Le présent projet de loi d'adaptation au droit de l'Union européenne impose de mettre en conformité notre droit national avec six règlements et six directives européens, à la suite de mises en demeure ou de décisions contentieuses de l'UE à l'égard de la France. Il est donc urgent de les transposer dans notre droit, mais en les soumettant au débat parlementaire, pour déterminer le contour de leur adaptation et de leur exécution.
Quel esprit anime ce projet de loi : établir des règles de fond dont nous allons débattre de manière démocratique, pourrions-nous légitimement penser ? Certainement pas. En toute logique, le Gouvernement, dont l'aversion pour le débat parlementaire est bien connue, demande dans plusieurs de ses articles, et non des moindres, des habilitations à légiférer par ordonnances. Il s'agit à nouveau de se passer de la représentation nationale.
Nul n'en est surpris dans nos rangs, compte tenu de l'absence désinhibée de considération pour le débat parlementaire dont le Gouvernement fait preuve depuis plusieurs mois. La représentation nationale intervient en guise de validation, pour lui permettre de légiférer comme bon lui semble, au mépris des principes les plus fondamentaux de nos débats.

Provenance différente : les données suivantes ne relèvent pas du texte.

Pentose phosphate pathway in Symbiodinium necroappetens

Class: Carbohydrate degradation. Proteins placed by automatic annotation (unreviewed entries).

Sub-pathway: D-ribose 5-phosphate from D-ribulose 5-phosphate (non-oxidative stage)
Step 1 of 1: ribose-5-phosphate isomerase (EC 5.3.1.6). Genes: RPI3 (SNEC2469_LOCUS30444, A0A813BFA8)
  aldehydo-D-ribose 5-phosphate = D-ribulose 5-phosphate [RHEA:14657]

Sub-pathway: D-glyceraldehyde 3-phosphate and beta-D-fructose 6-phosphate from D-ribose 5-phosphate and D-xylulose 5-phosphate (non-oxidative stage)
Step 2 of 3: transaldolase (EC 2.2.1.2). Genes: tal1 (SNEC2469_LOCUS18865, A0A812W9M8)
  D-sedoheptulose 7-phosphate + D-glyceraldehyde 3-phosphate = D-erythrose 4-phosphate + beta-D-fructose 6-phosphate [RHEA:17053]

Sub-pathway: D-ribulose 5-phosphate from D-glucose 6-phosphate (oxidative stage)
Step 3 of 3: phosphogluconate dehydrogenase (NADP(+)-dependent, decarboxylating) (EC 1.1.1.44). Genes: gndA (SNEC2469_LOCUS1422, A0A812JCT8)
  6-phospho-D-gluconate + NADP(+) = D-ribulose 5-phosphate + CO2 + NADPH [RHEA:10116]

Not placed at a step:
Other members. Genes: tal (SNEC2469_LOCUS16978, A0A812UMM1), lcfA (SNEC2469_LOCUS20612, A0A812X223)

Pensez-vous, chers collègues, que c'est pour cela que les Français nous ont élus ? Nous nous adressons à la minorité parlementaire : acceptez-vous que l'on vous dépossède de votre compétence parlementaire ? Il sera opportun de vous poser la question lorsque vous voterez en faveur de ces habilitations, ce que vous ferez en pleine conscience, n'en doutons pas à ce stade de l'examen du projet de loi !
L'article 9 transpose une directive introduisant deux nouvelles procédures relatives aux transformations, fusions et scissions transfrontalières de sociétés de capitaux. Il impose notamment l'adoption de dispositions anti-fraude et anti-abus pour contrôler la légalité de ces opérations. Pour transposer cette directive, le Gouvernement nous demande une habilitation à légiférer par ordonnance.

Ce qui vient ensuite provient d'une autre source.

Nitrotoluene degradation - Streptomyces luteireticuli
KEGG pathway slua00633
Organism: Streptomyces luteireticuli (Prokaryotes > Bacteria > Actinomycetota > Streptomyces)
Class: Metabolism > Xenobiotics biodegradation and metabolism

Reactions
- Trinitrotoluene => 4-Hydroxylamino-2,6-dinitrotoluene. Trinitrotoluene + 2 NADPH + 2 H+ <=> 4-Hydroxylamino-2,6-dinitrotoluene + 2 NADP+ + H2O (R08014, EC 1.-.-.-). Catalysed by N-ethylmaleimide reductase: AB8735_20370, AB8735_24810, AB8735_28440.
- Trinitrotoluene => 4-Hydroxylamino-2,6-dinitrotoluene. Trinitrotoluene + 2 NADH + 2 H+ <=> 4-Hydroxylamino-2,6-dinitrotoluene + 2 NAD+ + H2O (R08017, EC 1.-.-.-). Catalysed by N-ethylmaleimide reductase: AB8735_20370, AB8735_24810, AB8735_28440.
- Trinitrotoluene => 2-Hydroxylamino-4,6-dinitrotoluene. Trinitrotoluene + 2 NADH + 2 H+ <=> 2-Hydroxylamino-4,6-dinitrotoluene + 2 NAD+ + H2O (R08042, EC 1.-.-.-). Catalysed by N-ethylmaleimide reductase: AB8735_20370, AB8735_24810, AB8735_28440.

Rappelons que cette directive a été adoptée il y a trois ans, et que son délai de transposition expire le 31 janvier, dans une dizaine de jours. Par quel hasard le Gouvernement a-t-il attendu le dernier moment pour la transposer, alors qu'il a eu trois ans pour la soumettre au débat parlementaire ? Disons-le clairement, nous sommes placés au pied du mur car faute de transposition, notre législation sera non conforme au droit de l'Union européenne. Mais ne nous dites pas que le temps presse désormais !
L'article 11 a été jugé insuffisant par le Sénat, qui en a revu les contours. Il transpose sans cadre suffisant la possibilité, pour les acteurs économiques coupables de graves infractions pénales, de déroger à la sanction fondamentale qu'est l'exclusion des marchés publics pour cinq ans. Ils pourront donc, en prouvant leur bonne foi, ne pas subir cette sanction, pourtant appliquée de plein droit après une condamnation.
Pour illustrer cette anomalie, rappelons qu'il s'agit d'infractions telles que la corruption passive, le trafic d'influence, le détournement de biens publics ou la prise illégale d'intérêts, bref de la grande délinquance, qui coûte très cher à notre contrat social. Cette transposition est contraire aux dispositions introduites dans le droit français il y a quelques années, dans un objectif alors considéré comme louable de moralisation de la commande publique.
Ce mécanisme exonérant les entreprises délinquantes est appelé « auto-apurement ». S'il figurait dans la loi qui sera adoptée, nous inviterions les Français condamnés pour délit grave à s'auto-apurer à leur tour – l'exemple venant si souvent d'en haut !
À nos yeux, le présent projet de loi ne vise qu'à conformer notre droit, dans la précipitation et par ordonnances, aux directives et aux règlements de l'UE.